++++ Data for analysis
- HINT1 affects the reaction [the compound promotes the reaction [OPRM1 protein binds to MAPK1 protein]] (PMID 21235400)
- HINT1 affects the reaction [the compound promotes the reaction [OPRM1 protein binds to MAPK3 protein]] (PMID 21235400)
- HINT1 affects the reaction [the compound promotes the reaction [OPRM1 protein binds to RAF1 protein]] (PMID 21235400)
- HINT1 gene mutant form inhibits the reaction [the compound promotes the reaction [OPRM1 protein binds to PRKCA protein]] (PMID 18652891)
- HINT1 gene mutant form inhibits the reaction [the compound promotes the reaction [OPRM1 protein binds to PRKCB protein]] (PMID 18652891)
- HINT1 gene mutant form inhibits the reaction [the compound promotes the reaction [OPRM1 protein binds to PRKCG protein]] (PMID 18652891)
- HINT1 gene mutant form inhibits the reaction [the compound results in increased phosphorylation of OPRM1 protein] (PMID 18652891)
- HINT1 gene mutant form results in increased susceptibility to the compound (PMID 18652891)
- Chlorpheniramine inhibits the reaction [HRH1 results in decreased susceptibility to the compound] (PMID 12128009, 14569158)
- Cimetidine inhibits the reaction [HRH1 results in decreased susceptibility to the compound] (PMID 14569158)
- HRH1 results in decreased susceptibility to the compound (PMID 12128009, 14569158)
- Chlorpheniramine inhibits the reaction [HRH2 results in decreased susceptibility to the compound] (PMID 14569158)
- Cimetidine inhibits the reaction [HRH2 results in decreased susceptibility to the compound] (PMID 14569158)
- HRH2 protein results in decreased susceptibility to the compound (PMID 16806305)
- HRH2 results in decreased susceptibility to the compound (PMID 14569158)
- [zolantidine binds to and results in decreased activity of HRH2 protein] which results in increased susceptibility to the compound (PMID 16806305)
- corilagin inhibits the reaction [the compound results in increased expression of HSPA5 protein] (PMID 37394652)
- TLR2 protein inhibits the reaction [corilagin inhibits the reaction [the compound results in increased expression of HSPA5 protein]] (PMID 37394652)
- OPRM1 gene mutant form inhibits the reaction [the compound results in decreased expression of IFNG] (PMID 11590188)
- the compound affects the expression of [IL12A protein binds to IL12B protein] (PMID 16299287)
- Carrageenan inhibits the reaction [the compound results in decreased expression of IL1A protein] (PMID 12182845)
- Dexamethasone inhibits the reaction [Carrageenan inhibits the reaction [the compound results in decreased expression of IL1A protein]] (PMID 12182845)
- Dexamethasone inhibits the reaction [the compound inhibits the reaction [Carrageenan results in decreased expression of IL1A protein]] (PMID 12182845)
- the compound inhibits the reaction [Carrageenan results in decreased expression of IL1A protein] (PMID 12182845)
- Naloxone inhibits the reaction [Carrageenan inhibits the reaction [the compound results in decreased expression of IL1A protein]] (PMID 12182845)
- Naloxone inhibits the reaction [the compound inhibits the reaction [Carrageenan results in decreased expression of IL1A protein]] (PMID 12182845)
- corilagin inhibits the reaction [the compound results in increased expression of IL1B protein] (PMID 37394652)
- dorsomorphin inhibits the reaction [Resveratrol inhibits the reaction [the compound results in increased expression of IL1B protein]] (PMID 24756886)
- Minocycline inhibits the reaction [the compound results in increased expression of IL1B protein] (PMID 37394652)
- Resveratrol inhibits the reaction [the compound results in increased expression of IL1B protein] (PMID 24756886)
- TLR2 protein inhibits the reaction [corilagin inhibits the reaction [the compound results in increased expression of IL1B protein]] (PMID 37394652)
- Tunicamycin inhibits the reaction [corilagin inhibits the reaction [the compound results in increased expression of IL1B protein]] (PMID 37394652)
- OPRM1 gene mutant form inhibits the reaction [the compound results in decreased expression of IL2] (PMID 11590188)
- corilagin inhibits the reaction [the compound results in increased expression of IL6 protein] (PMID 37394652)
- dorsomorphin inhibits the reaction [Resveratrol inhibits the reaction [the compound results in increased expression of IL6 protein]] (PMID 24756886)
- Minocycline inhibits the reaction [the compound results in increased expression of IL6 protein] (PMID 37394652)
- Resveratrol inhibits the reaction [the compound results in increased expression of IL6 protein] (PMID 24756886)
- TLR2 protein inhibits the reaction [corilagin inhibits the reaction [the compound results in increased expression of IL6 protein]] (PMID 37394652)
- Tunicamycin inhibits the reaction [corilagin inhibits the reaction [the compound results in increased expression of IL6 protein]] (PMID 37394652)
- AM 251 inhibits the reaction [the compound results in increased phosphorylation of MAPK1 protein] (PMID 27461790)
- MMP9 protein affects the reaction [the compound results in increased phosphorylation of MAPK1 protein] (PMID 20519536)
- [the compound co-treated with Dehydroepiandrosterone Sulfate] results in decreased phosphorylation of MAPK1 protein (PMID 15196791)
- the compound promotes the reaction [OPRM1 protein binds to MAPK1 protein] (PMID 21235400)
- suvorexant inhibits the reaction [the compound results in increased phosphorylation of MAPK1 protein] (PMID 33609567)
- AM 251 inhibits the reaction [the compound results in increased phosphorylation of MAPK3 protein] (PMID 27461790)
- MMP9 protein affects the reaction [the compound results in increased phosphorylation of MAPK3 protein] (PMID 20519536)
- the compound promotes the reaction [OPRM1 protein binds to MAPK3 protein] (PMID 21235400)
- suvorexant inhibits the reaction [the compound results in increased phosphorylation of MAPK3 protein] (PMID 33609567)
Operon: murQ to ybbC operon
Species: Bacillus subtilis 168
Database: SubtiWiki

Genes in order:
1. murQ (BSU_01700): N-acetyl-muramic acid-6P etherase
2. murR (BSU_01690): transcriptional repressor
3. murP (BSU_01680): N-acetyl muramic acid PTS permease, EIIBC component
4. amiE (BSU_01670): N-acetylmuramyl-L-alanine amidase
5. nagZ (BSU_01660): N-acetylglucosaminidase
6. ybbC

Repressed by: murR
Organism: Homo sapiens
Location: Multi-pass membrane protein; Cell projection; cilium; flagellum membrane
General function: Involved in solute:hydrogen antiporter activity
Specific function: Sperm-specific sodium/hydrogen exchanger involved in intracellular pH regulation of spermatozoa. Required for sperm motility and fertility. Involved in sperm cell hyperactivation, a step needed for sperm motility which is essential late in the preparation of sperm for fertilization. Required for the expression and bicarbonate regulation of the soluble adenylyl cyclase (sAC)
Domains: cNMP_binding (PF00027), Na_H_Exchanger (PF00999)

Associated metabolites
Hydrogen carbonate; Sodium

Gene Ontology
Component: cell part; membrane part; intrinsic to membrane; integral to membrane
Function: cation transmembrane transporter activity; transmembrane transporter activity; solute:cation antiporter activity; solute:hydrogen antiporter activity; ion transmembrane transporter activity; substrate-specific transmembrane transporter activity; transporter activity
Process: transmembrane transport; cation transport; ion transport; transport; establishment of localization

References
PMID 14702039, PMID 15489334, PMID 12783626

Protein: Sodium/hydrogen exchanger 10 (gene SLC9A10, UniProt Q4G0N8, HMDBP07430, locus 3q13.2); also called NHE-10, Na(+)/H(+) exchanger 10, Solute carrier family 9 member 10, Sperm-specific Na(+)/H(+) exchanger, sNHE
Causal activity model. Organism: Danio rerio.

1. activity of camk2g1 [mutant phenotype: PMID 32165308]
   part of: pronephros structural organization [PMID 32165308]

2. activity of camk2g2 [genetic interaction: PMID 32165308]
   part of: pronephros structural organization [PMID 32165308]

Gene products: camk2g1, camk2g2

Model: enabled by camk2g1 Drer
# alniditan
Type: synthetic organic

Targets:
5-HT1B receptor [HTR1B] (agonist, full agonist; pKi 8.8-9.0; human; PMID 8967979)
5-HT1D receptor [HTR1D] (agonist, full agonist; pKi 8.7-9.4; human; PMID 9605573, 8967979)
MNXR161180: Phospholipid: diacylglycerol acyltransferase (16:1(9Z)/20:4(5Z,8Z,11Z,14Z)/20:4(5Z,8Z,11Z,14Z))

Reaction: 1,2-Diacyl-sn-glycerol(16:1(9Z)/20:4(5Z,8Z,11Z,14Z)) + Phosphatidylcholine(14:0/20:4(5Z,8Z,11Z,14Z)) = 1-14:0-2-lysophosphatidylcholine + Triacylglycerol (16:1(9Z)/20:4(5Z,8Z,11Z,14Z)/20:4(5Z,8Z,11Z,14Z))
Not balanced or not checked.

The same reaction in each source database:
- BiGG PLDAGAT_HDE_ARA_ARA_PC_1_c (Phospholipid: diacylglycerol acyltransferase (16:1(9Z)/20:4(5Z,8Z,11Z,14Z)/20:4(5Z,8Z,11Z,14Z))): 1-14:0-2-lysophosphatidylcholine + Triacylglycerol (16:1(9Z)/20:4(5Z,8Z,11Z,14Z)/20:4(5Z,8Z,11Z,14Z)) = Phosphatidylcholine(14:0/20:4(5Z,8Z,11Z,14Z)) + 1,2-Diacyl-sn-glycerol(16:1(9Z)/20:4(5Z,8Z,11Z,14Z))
++++++++
Action item:
Gather each line in the data that holds the string "agonist".

Solution for this exercise:
5-HT1B receptor [HTR1B] (agonist, full agonist; pKi 8.8-9.0; human; PMID 8967979)
5-HT1D receptor [HTR1D] (agonist, full agonist; pKi 8.7-9.4; human; PMID 9605573, 8967979)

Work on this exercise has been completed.